By Sanjeev Sharma
New Delhi, Feb 2 (IANS): Measures to boost private consumption are limited in the Union Budget. Personal income tax related measures such as tax cuts, hike in standard deduction, and higher MGNREGA spending would have made an immediate positive impact on consumption, Morningstar Investment Adviser India said in a report.
The government continues to focus on boosting capex to support economic growth. This should also help to crowd-in private capex which is lagging.
Equity markets reacted positively to the budget as sectors such as capital goods, steel, cement and healthcare are expected to gain from the measures announced. Thrust on capital expenditure led by government, improving export attractiveness, low cost of credit, expectations of increased consumer spending, and housing market recovery with improving affordability levels are expected to support high corporate earnings growth (20-24 per cent) expectations for FY2022-24. Much of this would be dependent on the revival of private consumption which continues to remain sluggish.
After hitting lows in March 2020 at the onset of the pandemic, markets witnessed a strong recovery largely driven by cyclical sectors, making valuations look stretched, particularly for mid and small-cap equities, the report said.
However, markets have witnessed some correction recently on concerns over faster tightening by the US Fed to combat a surge in inflation amid persistent supply-chain disruptions.

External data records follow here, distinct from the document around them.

# BRD-A42649439_-666_ASC_24.0_h_10.0_um

Organism: Homo sapiens
Source: Harmonizome dataset LINCS L1000 CMAP Signatures of Differentially Expressed Genes for Small Molecules
Set type: small molecule perturbation
Association: gene-small molecule associations by differential expression of gene following small molecule perturbation
Measurement: gene expression by L1000 assay

Increased expression (31):
GPX2, HP, TFAP2A, PLAT, NIBAN1, RGCC, A2M, KYNU, GHR, CDK19, AKR1C1, HEY1, RTN2, TRIB1, XPO7, MGP, CEBPA, AKR1B10, KRT18, H2BC12, MMP7, CBR3, PDGFRL, 1060P11.3, IGHMBP2,
HSPA1A, FABP4, HSD17B11, TNFRSF21, LRP4, CX3CL1

Decreased expression (29):
- GALE (UDP-galactose-4-epimerase)
- FABP5 (fatty acid binding protein 5)
- ALDOC (aldolase, fructose-bisphosphate C)
- CDC20 (cell division cycle 20)
- LOX (lysyl oxidase)
- UFM1 (ubiquitin fold modifier 1)
- BIRC5 (baculoviral IAP repeat containing 5)
- CD24 (CD24 molecule)
- IL13RA2 (interleukin 13 receptor subunit alpha 2)
- DCK (deoxycytidine kinase)
- F3 (coagulation factor III, tissue factor)
- UBE2C (ubiquitin conjugating enzyme E2 C)
- ODC1 (ornithine decarboxylase 1)
- RGS4 (regulator of G protein signaling 4)
- EZR (ezrin)
- FOLR1 (folate receptor alpha)
- RPS5 (ribosomal protein S5)
- ASNS (asparagine synthetase (glutamine-hydrolyzing))
- TCF4 (transcription factor 4)
- S100A2 (S100 calcium binding protein A2)
- OAT (ornithine aminotransferase)
- KRT5 (keratin 5)
- WSB1 (WD repeat and SOCS box containing 1)
- BEX1 (brain expressed X-linked 1)
- RBP1 (retinol binding protein 1)
- STC2 (stanniocalcin 2)
- SERPINB2 (serpin family B member 2)
- TYMS (thymidylate synthetase)
- CDC42 (cell division cycle 42)
# AE-95-KU30_0.01uM

Organism: Homo sapiens
Source: Harmonizome dataset NIBR DRUG-seq U2OS MoA Box Gene Expression Profiles
Set type: drug perturbation
Association: gene-drug perturbation associations by differential expression of gene following drug perturbation
Measurement: gene expression by RNA-seq

Dose=0.01uM, Kmup-1, Guanylate Cyclase Activators;Phosphodiesterase Inhibitors;Potassium Channel Activators targeting HTR2A, HTR2B, HTR2C (Novartis, 10453764)

Increased expression (26):
- TIMM8B (translocase of inner mitochondrial membrane 8 homolog B)
- EEF1D (eukaryotic translation elongation factor 1 delta)
- RPS9 (ribosomal protein S9)
- COX6B1 (cytochrome c oxidase subunit 6B1)
- RPL18A (ribosomal protein L18a)
- UBA52 (ubiquitin A-52 residue ribosomal protein fusion product 1)
- LGALS1 (galectin 1)
- COX8A (cytochrome c oxidase subunit 8A)
- COX6A1 (cytochrome c oxidase subunit 6A1)
- FAU (FAU ubiquitin like and ribosomal protein S30 fusion)
- RPS19 (ribosomal protein S19)
- NDUFA13 (NADH:ubiquinone oxidoreductase subunit A13)
- RANBP1 (RAN binding protein 1)
- DPM3 (dolichyl-phosphate mannosyltransferase subunit 3, regulatory)
- NDUFA11 (NADH:ubiquinone oxidoreductase subunit A11)
- COX5B (cytochrome c oxidase subunit 5B)
- RPL18 (ribosomal protein L18)
- RPL11 (ribosomal protein L11)
- MRPL41 (mitochondrial ribosomal protein L41)
- RPLP1 (ribosomal protein lateral stalk subunit P1)
- BLVRB (biliverdin reductase B)
- RPS28 (ribosomal protein S28)
- SNRPD2 (small nuclear ribonucleoprotein D2 polypeptide)
- RPS5 (ribosomal protein S5)
- GADD45GIP1 (GADD45G interacting protein 1)
- RPL37A (ribosomal protein L37a)

Decreased expression (1):
- EMC7 (ER membrane protein complex subunit 7)

Link: https://pubchem.ncbi.nlm.nih.gov/compound/10453764
CTNNB1 (DataSet_03_058)
Homo sapiens, KnockTF

Method: differential expression after knockdown or knockout of a transcription factor or cofactor; direction is not given

Most changed genes, in the source's order (500):
SAMD9, IFI44L, AGR3, CMPK2, IFI44, ABCA12, IFIT3, PSMB8, BST2, OAS2, PSMB9, FGF13, IFI27, IFIT1, LAMP3, SYBU, HERC5, DDX60, SCUBE2, UBE2L6, ERRFI1, HMCN1, COL3A1, CALCR, CRISP3,
SHFL, IFIT2, USP18, COL5A2, SLITRK6, PLCB4, ELAPOR1, RTP4, SLC2A10, CDH18, AGR2, PKIA, GBP3, NMI, SELL, CAV1, OAS1, SP110, PKIB, TRANK1, VAV3, CCDC83, SULF1, PARP9, ASCL1,
RLN2, DSCR8, MAP2, PARP12, TRIM22, MUCL1, CEACAM6, MX1, GRB14, XAF1, UGDH, BMP5, IFITM1, FHL1, SPRR1B, UBE2E2, CSTA, ITM2A, CD36, IFIT5, FAS, BATF2, GALNT7, DDX60L, OAS3,
TAP1, MACC1, CDCA7L, TMEM87B, ARNT2, S100P, SLC16A14, SOX9, NTN4, MAP4K3, ARRDC3, GLRA3, FZD6, TRIM16, SH3BGRL, RIGI, STAT1, KLK11, KRT23, CEACAM5, PCDH8, AKR1C3, NELL2, IFIH1, TFF3,
SCIN, BAX, MX2, B3GALNT1, TNFSF10, FAT1, RSAD2, MEIS2, CLDN5, SLC16A6, H2BC4, FABP5, ARMCX2, FOXI1, ISG15, LGALS3BP, HERC6, KRT6A, RAP2C, FSIP1, HMGN5, UPK3A, CA2, KLF4, RAMP3,
GMPR, CSGALNACT1, LOXL1, MALL, CYFIP2, NCEH1, H2BC17, CCR1, ULBP2, PLAT, TIMP2, FILIP1L, SIDT1, KRT20, UGT2B15, PMAIP1, MATCAP1, TAP2, BLNK, TPK1, SOX2, PRRG1, COL4A6, NUCB2, PAPSS2,
CALB2, SYCP2, DTX3L, CPE, SLIT2, CASP7, H4C8, APOD, GPR137C, TRIM21, ATP6V0A4, APOL3, AGBL2, AREG, HDX, CCL26, RDX, PCDH10, OASL, FPGT, PABPN1, TAF1D, MAP3K14, RIT1, AMIGO2,
PDIK1L, SAMHD1, PLSCR1, LOC100190986, MUC1, RBM43, FAR1, ATP8B2, ASPDH, CAV2, MVP, HOMER1, TCEAL8, HLA-B, EIF2AK2, HLA-C, GIMAP2, PARP14, WIPI1, GNA14, ELOVL7, SNORA72, SPAG1, MFSD6, TMEM45A,
TRIM5, H3C2, SLC1A1, PCDH7, EGR3, TDRD7, CTSC, CCPG1, PYGL, H2BC11, S100A14, PXDN, NT5C2, OPHN1, PLS1, GPX8, CLIC3, NPY1R, BEX5, CKM, LYSMD3, COL4A5, RERG, MBNL3, PCDHB14,
CLSTN2, CD163L1, LYN, FEM1C, SAXO6, IRF7, CDK6, NIPSNAP3A, RPS6KC1, SH2D4A, STC1, AHR, KCNE4, ANXA1, ZBTB41, TP53INP2, GPATCH2, PRICKLE2, HLA-A, LOC155060, SP100, SMAD1, HNRNPA1, WDR5B, TMEM140,
ZNF708, IFI35, TRIM38, TGIF2, DUOXA2, C9orf152, DLST, PKD2, CTHRC1, RNF149, COBL, IRF2, ARRDC4, RASGRP1, ENPP5, RAMP1, CITED4, DHRS3, SPATA18, GPCPD1, MAFF, PROCR, RAB30, HSF2BP, ADGRF4,
TMEM123, MYD88, MOV10, IFT70B, SDC1, SLC46A3, PLCXD3, CYP26A1, FLRT3, CCL5, ASTN2, GFPT1, TRIM6, CFAP44, CYP1B1, PCDHB16, RLF, EAF1, CXCL14, KRTAP4-5, GCHFR, FBXO16, MLKL, NR4A2, CAPN2,
GFRA1, BAMBI, MIX23, RND3, ATP6V1A, ZBTB6, FRK, RAD51AP1, ANKHD1, DCLK1, TNFRSF21, NFKBIZ, CTNND2, TFAP4, THRB, CTSH, ASB9, NRIP1, SGPP2, S100A16, SEC24D, SLC16A9, CADPS2, SMAP2, IRX4,
DPYD, IFI6, PPIL4, FCGRT, MNS1, HIGD1A, CTSO, FERMT2, OTUD6B, FOXB1, TBC1D23, VANGL1, SLC41A2, CLGN, PIBF1, VANGL2, RFXAP, KAT2B, VMA22, ZNF700, INPP1, CHAC1, LRRC3, CALM1, TMEM154,
ZNF251, UBE2M, PLPP1, STT3A, REEP3, ID2, ARL15, LRG1, MOCS3, CHUK, NR2F2, DYNC2LI1, NLRC5, KEL, CORO1A, ARMCX3, MSMB, ISG20, ZNF30, RNF166, C14orf132, RFWD3, SLPI, TFF1, MATN3,
PLIN2, HEATR4, ZNF117, EIF4EBP1, CIRSR, GRAMD1C, ITIH2, FGL1, SLC9A7, ADM, KCNA5, SETBP1, ZDHHC23, ZHX1, PTGFRN, COXFA4L3, CXCL12, PROC, PNPT1, ZNFX1, TM4SF1, MAST1, ZBTB2, GPNMB, SOCS6,
LRRCC1, MYO1A, SYNPO2, SGMS1, HINT3, NLRP7, HMGCLL1, NDRG4, FBXO27, MBOAT1, UBE2QL1, PIGA, TESC, FBXO17, SPOCK1, EML1, LSM5, BACE2, ZG16B, OR3A3, NPY5R, ATP8B1, C3orf52, TNS3, AP1S1,
RPA2, PCP4, SYTL1, SEMA3C, ARMC5, KLHL15, PADI3, BBS7, BATF, DMD, CTR9, STK31, HECTD1, IGFBP6, CARNMT1, NECTIN3, SDR16C5, LARGE1, FBXL9P, FRMD3, PCGEM1, GPR87, ITPRIPL1, KCNS1, SLK,
PLEKHF2, SASH1, GNB4, GRAP, SLC35A5, DCAF17, TERF1, NBPF4, SH3RF1, MARCKS, PITPNB, SERPINA1, FBXL5, COX17, PIK3R6, LIF, TIMM50, GALK1, RILP, DENND4A, CTBS, STX17, GPRC5B, MOCS2, FUZ,
UNKL, SGMS2, SNRPN, H2BC21, CLDND2, OR51I2, SDCBP, PLPPR5, WTIP, FNBP1L, IGF1R, GPRIN3, SFXN1, PEAR1, OPTN, TM7SF3, ARF4, KPNA5, BMPR1B, POLQ, GPR158, FCN3, DUSP4, PHOSPHO2, MLLT11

Our valuation implied return estimates for markets and asset classes, when compared to its long term or fair return, helps us decide whether the market/asset class is attractively priced. At the current juncture, we continue to favor domestic large cap equities over mid and small cap equities, where we are slightly underweight as compared to our neutral/benchmark allocation, it said.
The revised Fiscal Deficit in the current year is estimated at 6.85 per cent of GDP as against BE of 6.8 per cent. The Fiscal Deficit in FY23 is estimated at 6.44 per cent of the GDP. Higher than expected government's net market borrowing programme for FY23 at Rs 11.69 lakh crore vs Rs 8.76 lakh crore for FY22 has negatively impacted G-sec yields. The RBI may need to re-introduce measures such as OMO purchases, etc, to manage yields. In the near term, the 10-year benchmark G-sec yield may continue to trade at elevated levels in absence of any intervention by the RBI.